-- Extracted entries follows --

Glyoxylate and dicarboxylate metabolism in an organism or community that the file does not name
Subsystem of ModelinRefCondition_1pyr5c_c (bgoli/cbmpy-dev), a genome-scale metabolic model of an organism or community that the file does not name. It holds 5 reactions.
The model file names no subsystems; reactions are grouped by the subsystem or pathway that their identifiers have in BiGG, VMH, KEGG or MetaCyc.

1. 2-dehydro-3-deoxy-phosphogluconate aldolase, EC 4.1.3.16, 4.1.3.42
   4-Hydroxy-2-oxoglutarate <=> Pyruvate + Glyoxylate  (cytosol)

2. serine-glyoxilate aminotransferase, EC 2.6.1.45
   Glyoxylate + L-Serine <=> Glycine + Hydroxypyruvate  (cytosol)

3. glyoxylate dehydrogenase, EC 1.2.3.5
   O2 + H2O + Glyoxylate <=> H+ + Hydrogen peroxide + Oxalate  (cytosol)

4. Glycolate oxidase, EC 1.1.3.15
   O2 + Glycolate => Hydrogen peroxide + Glyoxylate  (cytosol)

5. Formate Dehydrogenase (ferrocytochrome c6) (periplasm)
   2 Ferricytochrome c6 [periplasm] + Formate [cytosol] => H+ [cytosol] + CO2 [cytosol] + 2 Ferrocytochrome c6 [periplasm]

-- Extracted entries concluded --

#### About this task:
Your task is to write out, exactly, the line that holds "1. 2-dehydro-3-deoxy-phosphogluconate aldolase, EC" and every line after it until the records end.

#### Exercise answer:
1. 2-dehydro-3-deoxy-phosphogluconate aldolase, EC 4.1.3.16, 4.1.3.42
   4-Hydroxy-2-oxoglutarate <=> Pyruvate + Glyoxylate  (cytosol)

2. serine-glyoxilate aminotransferase, EC 2.6.1.45
   Glyoxylate + L-Serine <=> Glycine + Hydroxypyruvate  (cytosol)

3. glyoxylate dehydrogenase, EC 1.2.3.5
   O2 + H2O + Glyoxylate <=> H+ + Hydrogen peroxide + Oxalate  (cytosol)

4. Glycolate oxidase, EC 1.1.3.15
   O2 + Glycolate => Hydrogen peroxide + Glyoxylate  (cytosol)

5. Formate Dehydrogenase (ferrocytochrome c6) (periplasm)
   2 Ferricytochrome c6 [periplasm] + Formate [cytosol] => H+ [cytosol] + CO2 [cytosol] + 2 Ferrocytochrome c6 [periplasm]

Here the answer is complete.